SET OneLineAddress TO REPLACE(MultiLineAddress, “^p”, “, “)

Replaces returns in the multi-line address with a comma and a space to form a single line address.

With SPACE, instead of a computation containing:

ClientFirstName + “ “
IF ANSWERED(ClientMiddleName)
RESULT + ClientMiddleName + “ “
END IF
RESULT + ClientLastName

you could use:

ClientFirstName + “ “ + SPACE(ClientMiddleName) + ClientLastName

October 6, 2005: Bold, Italics and Underline in Computations and List Punctuation

Issue

1. Quite a number of developers have requested a way to identify bold, underscore, and italics in text produced by computations for insertion into a document.

2. A similar number of developers have requested a way to get bold, underscore, and italics into additional text or prompt text in a dialog.

3. A smaller, but still meaningful number of developers have requested a way to get “a, b, and c” style punctuation into a document without using a repeat. For example, if I want to list a client, the client’s spouse, and their children as “My family consists of myself, my spouse Sam Jones, my son Tim Jones, and my daughter Sue Jones”, where the children come from a repeated dialog but the parents do not, I have to do some tricky scripting.

Proposed Solution

We propose to implement a new kind of field that can be inserted into text.

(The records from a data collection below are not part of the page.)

Disease: familial atrial fibrillation 1
Species: Mus musculus
Database: Rat Genome Database disease ontology annotations
Description: A familial atrial fibrillation that has material basis in variation in the chromosome region 10q22-q24.
Identifier: DOID:0061370
Synonyms: Atfb1
Parent terms: is a familial atrial fibrillation; is a autosomal dominant disease
Evidence codes: ISO sequence orthology

Genes annotated directly (3):
- Kcnj2 (potassium inwardly-rectifying channel, subfamily J, member 2): ISO from ClinVar PMID:11371347
- Pitx2 (paired-like homeodomain transcription factor 2): ISO from ClinVar PMID:25741868
- Scn1b (sodium channel, voltage-gated, type I, beta): ISO from ClinVar PMID:28492532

The field will contain something I’ll call a “dot command”. Here are some
examples (using single angle brackets in place of chevrons):

In a computation script:

SET Variable TO “Please be <.b>very<.eb> careful when moving the cannister.”

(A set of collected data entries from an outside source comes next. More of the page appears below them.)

Organism: Arabidopsis thaliana
Source: MapMan bin assignment (Mercator4 X4, Ensembl Plants 39)

Genes assigned to this bin (2):
- RPL10B (Ribosomal protein L16p/L10e family protein)
- SAG24 (senescence associated gene 24)

MapMan bin: Protein biosynthesis > cytosolic ribosome > large subunit (LSU) > LSU proteome component > RPL10 component
Identifier: 17.1.1.1.9
Parent terms: is a Protein biosynthesis > cytosolic ribosome > large subunit (LSU) > LSU proteome component
Receptor: ret
Organism: Xenopus tropicalis

Ligands in cell-cell communication lists:
1. artn: listed by ConnectomeDB2025; inferred from the human pair; PMID 30853893, 9883723
2. gdf15: listed by ConnectomeDB2025; inferred from the human pair; PMID 28846099
3. gdnf: listed by ConnectomeDB2025; inferred from the human pair; PMID 14514671, 8674117, 9182803
4. nrtn: listed by ConnectomeDB2025; inferred from the human pair; PMID 31392261, 9182803, 9192898
5. pspn: listed by ConnectomeDB2025; inferred from the human pair; PMID 11116144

The “.b” and “.eb” commands represent bold and end bold respectively. When this text is merged into a document, or when it is displayed in a dialog, the visible dot commands will be replaced by actual bolding of the word “very”.

Similar commands would be implemented for italics (.i) and underscore (.u).

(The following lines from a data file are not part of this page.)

AGORA2 Lactobacillus curvatus CRL 705: Inositol phosphate metabolism
Organism: Lactobacillus curvatus CRL 705
3 reactions and 1 gene.
Reactions are grouped by the subsystem they have in other AGORA2 strains.

reaction | equation | compartment | EC | gene rule | PMID
Myo-Inositol 1-Phosphatase | Water + 1D-myo-inositol 1-phosphate(2-) => myo-inositol + hydrogenphosphate | cytoplasm | 3.1.3.25 | g.23895.CDS.1084 | -
Myo-Inositol 3-Phosphatase | Water + 1D-myo-inositol 3-phosphate(2-) => myo-inositol + hydrogenphosphate | cytoplasm | 3.1.3.25 | g.23895.CDS.1084 | -
Myo-Inositol 4-Phosphatase | Water + 1D-myo-inositol 4-phosphate(2-) => myo-inositol + hydrogenphosphate | cytoplasm | 3.1.3.25 | g.23895.CDS.1084 | -
# OB02G20150 targets

Organism: Oryza brachyantha
Source: PlantRegMap
Method: promoter scan with the factor's binding motif, no further support

Genes with the motif in their promoter (671):
EPlOBRG00000000012, EPlOBRG00000000065, EPlOBRG00000000078, EPlOBRG00000000139, EPlOBRG00000000173, EPlOBRG00000000301, EPlOBRG00000000305, EPlOBRG00000000393, EPlOBRG00000000402, EPlOBRG00000000426, EPlOBRG00000000519, EPlOBRG00000000557, EPlOBRG00000000565, EPlOBRG00000000567, EPlOBRG00000000572, EPlOBRG00000000619, EPlOBRG00000000626, EPlOBRG00000000642, EPlOBRG00000000722, EPlOBRG00000000899, EPlOBRG00000000904, EPlOBRG00000001085, EPlOBRG00000001195, EPlOBRG00000001311, EPlOBRG00000001337,
EPlOBRG00000001406, EPlOBRG00000001459, EPlOBRG00000001504, EPlOBRG00000001664, EPlOBRG00000001752, EPlOBRG00000001898, EPlOBRG00000001954, OB0037G10480, OB0040G10030, OB0044G10040, OB0044G10170, OB0045G10040, OB0047G10010, OB0055G10050, OB0066G10050, OB0067G10070, OB0093G10060, OB0133G10010, OB01G10250, OB01G11710, OB01G12430, OB01G12540, OB01G12850, OB01G12950, OB01G13400,
OB01G14430, OB01G15310, OB01G17280, OB01G17400, OB01G17410, OB01G18770, OB01G19740, OB01G19940, OB01G20050, OB01G20390, OB01G20790, OB01G20890, OB01G21100, OB01G22420, OB01G23070, OB01G23200, OB01G24170, OB01G24340, OB01G24820, OB01G24900, OB01G25290, OB01G25430, OB01G25440, OB01G25540, OB01G25550,
OB01G26010, OB01G26140, OB01G27290, OB01G27760, OB01G28520, OB01G29120, OB01G29190, OB01G29400, OB01G30100, OB01G30240, OB01G30450, OB01G30710, OB01G31380, OB01G32060, OB01G32310, OB01G33640, OB01G33810, OB01G34030, OB01G35350, OB01G35480, OB01G36730, OB01G37780, OB01G38390, OB01G38720, OB01G39490,
OB01G41360, OB01G41760, OB01G41950, OB01G42370, OB01G43080, OB01G43380, OB01G43420, OB01G45360, OB01G45520, OB01G45530, OB01G46770, OB01G47100, OB01G48790, OB01G49250, OB01G49900, OB01G50010, OB01G50200, OB01G50240, OB01G50790, OB01G50900, OB01G51910, OB01G52250, OB01G52420, OB01G52740, OB01G53100,
OB01G53610, OB01G53830, OB01G54060, OB01G54270, OB01G54590, OB0262G10010, OB02G11250, OB02G11570, OB02G11660, OB02G11680, OB02G11900, OB02G12240, OB02G12300, OB02G12580, OB02G12700, OB02G13100, OB02G13510, OB02G13570, OB02G13590, OB02G13700, OB02G14490, OB02G14760, OB02G14780, OB02G15000, OB02G15600,
OB02G16770, OB02G17110, OB02G17270, OB02G17640, OB02G17920, OB02G18100, OB02G18120, OB02G18530, OB02G20260, OB02G20340, OB02G20430, OB02G20970, OB02G20980, OB02G22120, OB02G22270, OB02G22720, OB02G24080, OB02G25400, OB02G25790, OB02G26270, OB02G26300, OB02G26750, OB02G27520, OB02G29600, OB02G30410,
OB02G30570, OB02G31460, OB02G31480, OB02G31680, OB02G32300, OB02G33880, OB02G34470, OB02G34600, OB02G35060, OB02G36210, OB02G36550, OB02G36710, OB02G39550, OB02G39820, OB02G40550, OB02G40920, OB02G41390, OB02G42970, OB02G43850, OB02G44500, OB02G44850, OB02G44950, OB0320G10010, OB03G10080, OB03G10690,
OB03G11630, OB03G11870, OB03G12620, OB03G13430, OB03G13820, OB03G13910, OB03G14160, OB03G14850, OB03G15940, OB03G16030, OB03G17560, OB03G17710, OB03G17720, OB03G18250, OB03G18610, OB03G18800, OB03G20170, OB03G20390, OB03G21670, OB03G22740, OB03G23490, OB03G23900, OB03G24250, OB03G24550, OB03G26030,
OB03G26090, OB03G26220, OB03G26700, OB03G28140, OB03G28440, OB03G29440, OB03G30360, OB03G30620, OB03G31060, OB03G32420, OB03G33190, OB03G33630, OB03G33680, OB03G34450, OB03G34510, OB03G35070, OB03G35110, OB03G36240, OB03G36290, OB03G36610, OB03G37280, OB03G38780, OB03G39630, OB03G40090, OB03G40230,
OB03G41050, OB03G41190, OB03G41600, OB03G41680, OB03G42350, OB03G42640, OB03G43640, OB03G44020, OB03G44410, OB03G44860, OB03G45270, OB03G45500, OB03G45540, OB03G45660, OB03G46800, OB03G46810, OB03G47060, OB03G47620, OB03G48260, OB03G48350, OB04G10830, OB04G12120, OB04G12250, OB04G13100, OB04G13300,
OB04G13840, OB04G14470, OB04G14690, OB04G14700, OB04G16560, OB04G16780, OB04G17900, OB04G18130, OB04G18290, OB04G19440, OB04G20350, OB04G21040, OB04G21160, OB04G21360, OB04G21370, OB04G21440, OB04G21550, OB04G22020, OB04G22580, OB04G23240, OB04G23500, OB04G24260, OB04G24370, OB04G25420, OB04G27730,
OB04G27740, OB04G27780, OB04G28200, OB04G28310, OB04G28450, OB04G29440, OB04G29720, OB04G32640, OB04G32690, OB04G33090, OB04G33630, OB04G35850, OB04G36590, OB04G36610, OB04G37640, OB05G10260, OB05G10440, OB05G10670, OB05G10890, OB05G12070, OB05G12760, OB05G12780, OB05G12800, OB05G13000, OB05G13110,
OB05G13180, OB05G15770, OB05G15900, OB05G16090, OB05G16120, OB05G16130, OB05G16140, OB05G16770, OB05G17510, OB05G17680, OB05G18110, OB05G18260, OB05G18670, OB05G19250, OB05G19440, OB05G19530, OB05G19700, OB05G20180, OB05G20340, OB05G20460, OB05G21150, OB05G21340, OB05G22010, OB05G22660, OB05G22710,
OB05G23040, OB05G25590, OB05G25620, OB05G25650, OB05G25890, OB05G26530, OB05G26700, OB05G28170, OB05G29350, OB05G30320, OB05G30540, OB05G30730, OB05G34760, OB05G35010, OB05G35170, OB05G35180, OB05G35210, OB06G10680, OB06G10830, OB06G11380, OB06G11460, OB06G11500, OB06G11850, OB06G12100, OB06G13250,
OB06G13370, OB06G14050, OB06G14610, OB06G14900, OB06G15110, OB06G15390, OB06G15740, OB06G16490, OB06G16570, OB06G16790, OB06G16940, OB06G17150, OB06G17420, OB06G17550, OB06G17610, OB06G17740, OB06G18260, OB06G19400, OB06G20090, OB06G20570, OB06G20870, OB06G20970, OB06G21790, OB06G21960, OB06G22550,
OB06G22570, OB06G23040, OB06G23400, OB06G24630, OB06G24900, OB06G25180, OB06G26120, OB06G26850, OB06G26950, OB06G28060, OB06G28080, OB06G29320, OB06G29440, OB06G29490, OB06G29560, OB06G30700, OB06G30940, OB06G31580, OB06G31770, OB06G31890, OB06G32000, OB06G32070, OB06G32690, OB06G33140, OB06G33890,
OB06G34400, OB06G36080, OB06G36100, OB07G10250, OB07G10360, OB07G10570, OB07G10970, OB07G13030, OB07G14220, OB07G14490, OB07G14870, OB07G14880, OB07G15690, OB07G16730, OB07G16800, OB07G17320, OB07G17590, OB07G17770, OB07G18690, OB07G20210, OB07G20610, OB07G21570, OB07G21590, OB07G21620, OB07G22440,
OB07G24020, OB07G24050, OB07G24830, OB07G25190, OB07G25260, OB07G25310, OB07G25390, OB07G25500, OB07G26000, OB07G26130, OB07G26880, OB07G27050, OB07G27570, OB07G27580, OB07G27620, OB07G28710, OB07G28800, OB07G28810, OB07G28960, OB07G29350, OB07G29400, OB07G29640, OB07G30050, OB07G30530, OB07G31270,
OB07G31930, OB07G32280, OB07G32940, OB07G32980, OB08G10130, OB08G10750, OB08G10760, OB08G11030, OB08G11410, OB08G12990, OB08G13030, OB08G13250, OB08G13410, OB08G13760, OB08G13960, OB08G14140, OB08G15050, OB08G15390, OB08G15790, OB08G16870, OB08G17530, OB08G17850, OB08G19330, OB08G20770, OB08G21810,
OB08G22610, OB08G22620, OB08G22950, OB08G23750, OB08G25700, OB08G25910, OB08G26470, OB08G27010, OB08G27200, OB08G27570, OB08G27880, OB08G28070, OB08G28090, OB08G28930, OB08G29910, OB08G30100, OB08G30140, OB08G30440, OB08G30740, OB08G30960, OB09G11670, OB09G11720, OB09G12400, OB09G12810, OB09G13950,
OB09G14080, OB09G14340, OB09G14400, OB09G15060, OB09G15440, OB09G16140, OB09G16630, OB09G17060, OB09G17090, OB09G17720, OB09G18120, OB09G18320, OB09G18510, OB09G20160, OB09G20500, OB09G20900, OB09G21270, OB09G22070, OB09G22340, OB09G22360, OB09G22710, OB09G22870, OB09G23290, OB09G24380, OB09G24890,
OB09G25280, OB09G25560, OB09G27000, OB09G27040, OB09G27110, OB09G27180, OB09G27200, OB09G27260, OB10G10230, OB10G10810, OB10G11140, OB10G11430, OB10G11450, OB10G13030, OB10G13110, OB10G13500, OB10G13540, OB10G13590, OB10G14170, OB10G14320, OB10G16000, OB10G17240, OB10G17660, OB10G18220, OB10G18660,
OB10G18750, OB10G19500, OB10G20630, OB10G21160, OB10G21500, OB10G21610, OB10G21890, OB10G23360, OB10G23500, OB10G23550, OB10G24350, OB10G24510, OB10G24660, OB10G26250, OB10G26300, OB10G26630, OB11G10890, OB11G11350, OB11G11450, OB11G12250, OB11G12280, OB11G13930, OB11G14240, OB11G14490, OB11G14540,
OB11G15630, OB11G15820, OB11G15870, OB11G16080, OB11G16290, OB11G17130, OB11G17630, OB11G17810, OB11G18210, OB11G18350, OB11G18930, OB11G19750, OB11G20040, OB11G20070, OB11G20110, OB11G20130, OB11G20250, OB11G20410, OB11G20810, OB11G21810, OB11G22120, OB11G22620, OB11G22740, OB11G22970, OB11G23010,
OB11G23030, OB11G23190, OB11G23330, OB11G23470, OB11G23650, OB11G24440, OB11G25180, OB11G25310, OB11G26260, OB11G26280, OB11G26620, OB11G26780, OB11G27160, OB11G27170, OB11G27260, OB11G27670, OB11G28160, OB12G10110, OB12G10860, OB12G10970, OB12G11450, OB12G11650, OB12G11660, OB12G12170, OB12G12730,
OB12G12880, OB12G14570, OB12G14690, OB12G14900, OB12G14910, OB12G15070, OB12G16210, OB12G16430, OB12G19210, OB12G20310, OB12G20700, OB12G20710, OB12G21360, OB12G21420, OB12G21820, OB12G22530, OB12G22650, OB12G23200, OB12G23210, OB12G26490, OZS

It might be good if we used longer words for the dot commands, like “.begin bold” and “.end bold”. These would be easier to recognize in the text. The downside is, they’re long.

It might be good if we were to use some other character to “introduce” the new commands. We need to use something that has never been allowed as a valid character to being a HotDocs component name. One suggested character has been the backslash. We (I) like periods because they’re fairly unobtrusive.

QUESTION 1: How do you feel about this scheme of allowing visible fields in text that will be translated into the “real thing” in documents or dialogs? If you don’t care for it, do you have other suggestions?

QUESTION 2: Do periods (dots) work for you, or do you think some other character would be better?

QUESTION 3: Are you OK with short, mnemonics (like “.b” and “.be”) or do you prefer longer commands (like “.begin bold” and “.end bold”)?

In addition to dot commands for specifying bold, underscore, and italics, we’ve considered commands like:

<.an> inserts “a” or “an” depending on the word that follows
<.> inserts a period, but only if no punctuation precedes the dot command (useful when inserting a sentence typed by the user as an answer)
<.lq> inserts a curly left quote
<.rq> inserts a curly right quote

There are more things we’ve thought of (curly apostrophes, other conditional punctuation, etc.)

QUESTION 4: Are there other commands of this sort you’d like to see implemented? If so, please describe them.

As the solution to non-repeated list punctuation, we propose to implement:

<.p “format”> identifies the beginning of a punctuated list and gives the format
<.p> identifies the spot where punctuation characters should be inserted
<.pe> identifies the end of the punctuated list

Using the family example described above, you could have something like:

<.p “a, b, and c”>My family consists of myself<.p>my spouse <.p>my Name><.p><.pe>.

which would be assembled as

My family consists of myself, my spouse Sam Jones, my son Tim Jones, and my daughter Sue Jones.

QUESTION: Will this be useful to you?

I should mention that we expect to do two things:

1. Create an interface for inserting dot commands (so you don’t have to remember them).
2. Make it possible to hide dot commands so users who preview your templates won’t see them.